> [INPUT MATERIAL]
glycerolipid metabolic process
Rattus norvegicus, Gene Ontology annotations

The chemical reactions and pathways involving glycerolipids, any lipid with a glycerol backbone. Diacylglycerol and phosphatidate are key lipid intermediates of glycerolipid biosynthesis.

Identifier: GO:0046486
Synonyms: glycerolipid metabolism
Parent terms: is a lipid metabolic process
Child terms with annotated genes: acylglycerol metabolic process (110); glycerophospholipid metabolic process (249); glycerolipid biosynthetic process (168); glycerolipid catabolic process (57)
Aspect: biological process
Further genes annotated only to more specific terms: 315
Evidence codes: IBA biological aspect of ancestor; IDA direct assay; IEA electronic annotation; ISO sequence orthology

Genes annotated directly (7):
- Dgke (diacylglycerol kinase epsilon): involved in, IBA; IEA
- Dgkq (diacylglycerol kinase, theta): involved in, IBA; IEA; ISO
- Dgat1 (diacylglycerol O-acyltransferase 1): involved in, IDA PMID:12193544; IEA
- Gpd1 (glycerol-3-phosphate dehydrogenase 1): involved in, IDA PMID:2997397
- Dgkh (diacylglycerol kinase, eta): involved in, IEA
- Dgki (diacylglycerol kinase, iota): involved in, IEA
- Dgkk (diacylglycerol kinase kappa): involved in, IEA

Genes annotated directly: involved in, IEA; ISO (5):
Dgka, Dgkb, Dgkg, Dgkz, Gal3st1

> [TO DO] Pull every line containing "terms" out of the material and copy it.

> [SOLUTION TO THIS TASK]
Parent terms: is a lipid metabolic process
Child terms with annotated genes: acylglycerol metabolic process (110); glycerophospholipid metabolic process (249); glycerolipid biosynthetic process (168); glycerolipid catabolic process (57)
Further genes annotated only to more specific terms: 315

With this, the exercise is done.